[Records contained in a dataset]
────

Organism: Gallus gallus
Source: Gene Ontology annotations
Aspect: biological process
Evidence codes: IBA biological aspect of ancestor; IEA electronic annotation

Genes annotated directly: involved in, IEA (14):
- A0A8V0ZRX3
- ACVR1B (activin A receptor type 1B)
- ACVR1C (activin A receptor type 1C)
- ACVR2A (activin A receptor type 2A)
- ACVR2B (activin A receptor type 2B)
- ACVRL1 (activin A receptor like type 1)
- ATVR1 (serine/threonine-protein kinase receptor)
- BMPR1A (bone morphogenetic protein receptor type 1A)
- BMPR1B (bone morphogenetic protein receptor type 1B)
- BMPR2 (bone morphogenetic protein receptor type 2)
- GDF5 (growth differentiation factor 5)
- TGFBR1 (transforming growth factor beta receptor 1)
- TGFBR2 (transforming growth factor beta receptor 2)
- TGFBR2L (transforming growth factor beta receptor 2 like)

Genes annotated directly: involved in, IBA (12):
- LOC107049250 (inhibin beta C chain-like)
- INHBE (inhibin beta E subunit)
- AKAP11 (A-kinase anchoring protein 11)
- INHBA (inhibin beta A subunit)
- INHA (inhibin alpha subunit)
- LOC112532694 (bone morphogenetic protein 7-like)
- BMP15 (bone morphogenetic protein 15)
- INHBB (inhibin beta B subunit)
- GDF9 (growth differentiation factor 9)
- ADMP (anti-dorsalizing morphogenetic protein)
- GDF10 (growth differentiation factor 10)
- GDF15 (growth differentiation factor 15)

Further genes annotated to more specific terms (80):
ZYX, TGFB3, STAT3, SMAD10, NLK, CDH5, PTPRK, DAB2, BMP5, LOC112530287, NODAL, SMAD2, MSX1, SIRT1, TGFB1, HIVEP1, SLC39A5, CLDN5, WWTR1, RBPMS2, ZMIZ1, CCN3, SMAD7B, AMH, SRC,
GDF6, LOC101751669, JUN, TGFB2, CFC1, LOC121108244, DDX5, BMP4, WNT1, BMP2, SMAD6, HIPK2, APPL2, BMP8A, FSHB, CHRD, SOSTDC1, SCUBE1, ATF2, RGCC, SMAD4, LEFTY1, PXN, GDF2, SCUBE3,
GCNT2, ADAM9, NOG, RUNX2, BMP10, COL1A2, GDF11, WFIKKN2, RGMA, SMAD9, DLX5, SMAD7, ZFYVE9, SMAD3, ITGB5, FAM83G, FERMT2, BMP7, SCUBE2, DUSP22, FOS, WFIKKN1, PDCD4, NFIA, A0A8V0YHH6,
LOC769000, MSTN, BMP6, WNT3A, SMAD5

GO term: cell surface receptor protein serine/threonine kinase signaling pathway
The series of molecular signals initiated by an extracellular ligand binding to a receptor on the surface of the target cell where the receptor possesses serine/threonine kinase activity, and ending with the regulation of a downstream cellular process, e.g. transcription.
Identifier: GO:0007178
Synonyms: transmembrane receptor protein serine/threonine kinase signalling pathway
Parent terms: is a enzyme-linked receptor protein signaling pathway
Child terms with annotated genes: SMAD protein signal transduction (19); transforming growth factor beta receptor superfamily signaling pathway (87); anti-Mullerian hormone receptor signaling pathway (4)
# SMAC XIAP-regulated apoptotic response

Organism: Homo sapiens
Source: miEAA, miRPathDB Reactome mature

microRNAs (9):
- hsa-miR-106a-5p
- hsa-miR-6076
- hsa-miR-224-5p
- hsa-miR-34b-3p
- hsa-miR-2861
- hsa-miR-6797-3p
- hsa-miR-582-5p
- hsa-miR-564
- hsa-miR-34a-5p
# PMC9528698-NIHMS1835045-supplement-Supp Table 34 3.xlsx-TTN control-Gene TTN

Organism: Homo sapiens
Source: Enrichr library Rummagene kinases
Set type: gene sets mined from supplementary tables of open-access papers
Resource: https://rummagene.com/

Genes (137):
SLC7A2 UNC13B LIFR DOCK5 PTPRM HIP1 MEF2D ITGA9 STARD3 RAB20 FGD4 ERN1 ARMH4 SNED1 TPO INSR PRKY NOS1AP SLCO3A1 PRELID2 PDZD2 HMCES XAF1 MB AKT3
FKBP5 CRACDL EEPD1 ZNF251 AKAP13 TPM1 ESYT2 PELI2 CCND3 PLVAP SMARCA2 MAP4 FKTN KLF12 TMEM233 ITGAV ACTC1 HBA2 DENND3 FAM20A SH3BGRL2 GRB10 OTUD7A APOLD1 ZNF516
SPRED2 EPB41L5 MT2A TTC7A CTSH MYO5C ARHGAP26 INPP5K SH3RF3 ICAM2 DND1 COL25A1 MAN2A1 PACSIN2 C2CD2 NPTN HERPUD1 TNFAIP8 GABARAPL1 MMP28 SH2D3C GMNN CSRNP1 CDK14 CCDC7
SNTG2 IFNGR1 ELN TMEM131 CLMN MYL2 DHRSX ATOH8 IRAK3 PRDM11 TBC1D19 MT1X LSS B4GALT1 CA8 ITGA5 KCNN3 CNTRL RADIL PRKX EPAS1 MTSS1 PRSS23 NPPA SREBF2
RNF115 DUSP2 SEPTIN9 TAMALIN TSC22D3 TFDP2 NPPB EGFR LDLR CTDSPL GABARAPL3 DLGAP1 ATP7B RASIP1 DOCK9 HBB NINJ2 HBD HBA1 RASSF1 ZFYVE28 MKNK2 KLF9 TLN2 MAP2
LDLRAD4 TMEM63A KIAA1549 STK24 BAIAP2 WDFY2 KLF7 DENND2A TLE1 SH3RF1 MOB3B KCNB1

Study: PMC9528698
Term: congenital nonspherocytic hemolytic anemia
Species: Homo sapiens
Database: DISEASES (Jensen lab), knowledge channel; confidence from 1 to 5
Description: Any one of a group of congenital hemolytic anemias in which there is no abnormal hemoglobin or spherocytosis and in which there is a defect of glycolysis in the erythrocyte. Common causes include deficiencies in GLUCOSE-6-PHOSPHATE ISOMERASE; PYRUVATE KINASE; and GLUCOSE-6-PHOSPHATE DEHYDROGENASE.
Identifier: DOID:2861
Synonyms: chronic nonspherocytic hemolytic anemia; CNSHA; congenital nonspherocytic hemolytic anaemia; hereditary nonspherocytic hemolytic anaemia; hereditary nonspherocytic hemolytic anemia; HNSHA
Parent terms: is a congenital hemolytic anemia
Child terms with annotated genes: triosephosphate isomerase deficiency (1); congenital nonspherocytic hemolytic anemia 2 (1)

Genes annotated directly (1):
- PKLR (pyruvate kinase L/R): confidence 5, MedlinePlus

Further genes annotated to more specific terms (1):
TPI1
PMC6362422-Data Sheet 1.docx-1-AIRE AIRE
Homo sapiens, Enrichr library Rummagene transcription factors

Study: PMC6362422
Set type: gene sets mined from supplementary tables of open-access papers
Resource: https://rummagene.com/

Genes (37):
BCL10, BIRC8, CARD9, CD3G, CD81, CLEC7A, CTSC, DKC1, FAS, FOXP3, IGLL1, IGLL5, IL10, IL12RB2, IL21, IRAK4, ITGB2, KRAS, LRBA, MCM4, MVK, NFKB2, NOD2, PGM3, PNP,
PSTPIP1, RBCK1, RFX5, RNF168, SP110, STAT5B, STING1, TAP2, TMC6, TRNT1, UNC93B1, XIAP
pseudopseudohypoparathyroidism
Drosophila melanogaster, Alliance of Genome Resources disease annotations

A pseudohypoparathyroidism characterized by a lack of resistance to parathyroid hormone or other hormones along with the constellation of clinical features referred to as Albright hereditary osteodystrophy and that has material basis in a mutation resulting in loss of function of the Gs-alpha isoform of the GNAS gene on the paternal allele. This results in expression of the Gs-alpha protein only from the maternal allele.

Identifier: DOID:4183
Synonyms: Albright Hereditary Osteodystrophy without Multiple Hormone Resistance; normocalcemic pseudohypoparathyroidism; PPHP; Pseudopseudo Hypoparathyroidism; pseudo pseudohypoparathyroidism
Parent terms: is a pseudohypoparathyroidism
Evidence codes: IEA electronic annotation

Associated genes (1):
- Galphas (G protein alpha subunit s): implicated via orthology, IEA based on GNAS (Hsa), Gnas (Mmu)
# Manganese

Organism: Homo sapiens
Source: Harmonizome dataset HMDB Metabolites of Enzymes
Set type: metabolite
Association: protein-metabolite associations by manual literature curation
Measurement: association by literature curation

A manganese group element atom that has formula Mn. (Chemical Entities of Biological Interest Ontology, CHEBI_18291)

Genes (192):
ABL1, ABL2, ABO, ACACA, ACACB, ACSM2A, ACSM2B, ACSM4, ACSM5, ACVR1, ACVR1B, ACVR1C, ACVR2A, ACVR2B, ACVRL1, ADCY10, AGMAT, AMHR2, ANPEP, ANTXR2, ARG1, ARG2, ATR, B3GALT1, B3GALT2,
B3GALT6, B3GAT1, B3GAT2, B3GAT3, B3GNT2, B4GALT1, B4GALT2, B4GALT3, B4GALT4, B4GALT5, B4GALT6, B4GALT7, BMPR1A, BMPR1B, BMPR2, CARNS1, CAT, CDIPT, CEPT1, CHPF, CHPT1, CHSY1, CHSY3, CSGALNACT2, DCD,
DCP2, DUSP18, DYRK2, EIF2AK2, ELN, ENDOG, EXOC2, FHIT, FYN, GAL3ST4, GALNT1, GALNT10, GALNT11, GALNT12, GALNT13, GALNT14, GALNT15, GALNT16, GALNT17, GALNT18, GALNT2, GALNT3, GALNT4, GALNT5, GALNT6,
GALNT7, GALNT8, GALNT9, GALNTL5, GALNTL6, GBGT1, GUCY1A1, GUCY1A2, GUCY1B1, GUCY1B2, GYG1, GYG2, HELB, IDH1, IDH2, IDH3A, IDH3B, IDH3G, ILKAP, ISG20, LAP3, LRRK1, ME1, ME2, ME3,
MIPEP, MMAB, MRE11, NEK11, NEK9, NPEPL1, NUDT10, NUDT11, NUDT12, NUDT15, NUDT16, NUDT17, NUDT18, NUDT19, NUDT4, NUDT7, NUDT8, NUDT9, OGT, PC, PCK2, PDE4D, PDE5A, PDE8A, PDE9A,
PEPD, PGD, PHLPP1, PHLPP2, PIK3C2A, PIK3C2B, PIK3C3, PIK3R4, PIM1, POFUT1, POLH, POLK, POLL, POMGNT1, POMT1, POMT2, PP2D1, PPEF1, PPEF2, PPM1A, PPM1B, PPM1D, PPM1E, PPM1F, PPM1G,
PPM1K, PPM1L, PPM1M, PPP1CA, PPP1CB, PPP1CC, PPP2CA, PPP2CB, PPP4C, PPP5C, PPP6C, PPTC7, PRUNE1, RAG1, REXO2, RIMKLA, RIMKLB, RNASEH1, RNASEH2A, RNASEL, SELENOI, SERGEF, SLC11A1, SMG1, SMG6,
SOD1, SOD2, SOD3, STK11, STK24, SUPV3L1, TESK1, TESK2, TGFBR1, TGFBR2, TTBK1, UGGT1, UGGT2, WHR1, XPNPEP1, XPNPEP2, XPNPEP3

Link: http://www.hmdb.ca/metabolites/HMDB01333
GO term: caveola assembly
Species: Xenopus tropicalis
Database: Gene Ontology annotations
Description: The aggregation, arrangement and bonding together of a set of components to form a caveola. A caveola is a plasma membrane raft that forms a small pit, depression, or invagination that communicates with the outside of a cell and extends inward, indenting the cytoplasm and the cell membrane.
Identifier: GO:0070836
Synonyms: caveola formation
Parent terms: is a plasma membrane raft assembly
Aspect: biological process
Evidence codes: IBA biological aspect of ancestor; IEA electronic annotation

Genes annotated directly (2):
- XB5922676 (provisional ortholog of caveolin 3): acts upstream of or within, IEA
- pacsin2 (protein kinase C and casein kinase substrate in neurons 2): acts upstream of or within, IEA

Genes annotated directly: acts upstream of or within, IEA | involved in, IBA (5):
- cav3 (caveolin 3, gene 1)
- cav3.2 (caveolin 3, gene 2)
- cav1 (caveolin 1)
- XB5932841 (provisional ortholog of caveolin 2)
- cav2 (caveolin 2)
# positive regulation of DNA metabolic process (GO:0051054)

Organism: Rattus norvegicus
Source: miEAA, GO Annotations indirect mature

microRNAs (2):
rno-miR-320-3p, rno-miR-378a-3p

────

An exact copy of the lines from the one containing "Description: The aggregation, arrangement" through the end of the data above is the whole answer.

** TASK RESPONSE **
Description: The aggregation, arrangement and bonding together of a set of components to form a caveola. A caveola is a plasma membrane raft that forms a small pit, depression, or invagination that communicates with the outside of a cell and extends inward, indenting the cytoplasm and the cell membrane.
Identifier: GO:0070836
Synonyms: caveola formation
Parent terms: is a plasma membrane raft assembly
Aspect: biological process
Evidence codes: IBA biological aspect of ancestor; IEA electronic annotation

Genes annotated directly (2):
- XB5922676 (provisional ortholog of caveolin 3): acts upstream of or within, IEA
- pacsin2 (protein kinase C and casein kinase substrate in neurons 2): acts upstream of or within, IEA

Genes annotated directly: acts upstream of or within, IEA | involved in, IBA (5):
- cav3 (caveolin 3, gene 1)
- cav3.2 (caveolin 3, gene 2)
- cav1 (caveolin 1)
- XB5932841 (provisional ortholog of caveolin 2)
- cav2 (caveolin 2)
# positive regulation of DNA metabolic process (GO:0051054)

Organism: Rattus norvegicus
Source: miEAA, GO Annotations indirect mature

microRNAs (2):
rno-miR-320-3p, rno-miR-378a-3p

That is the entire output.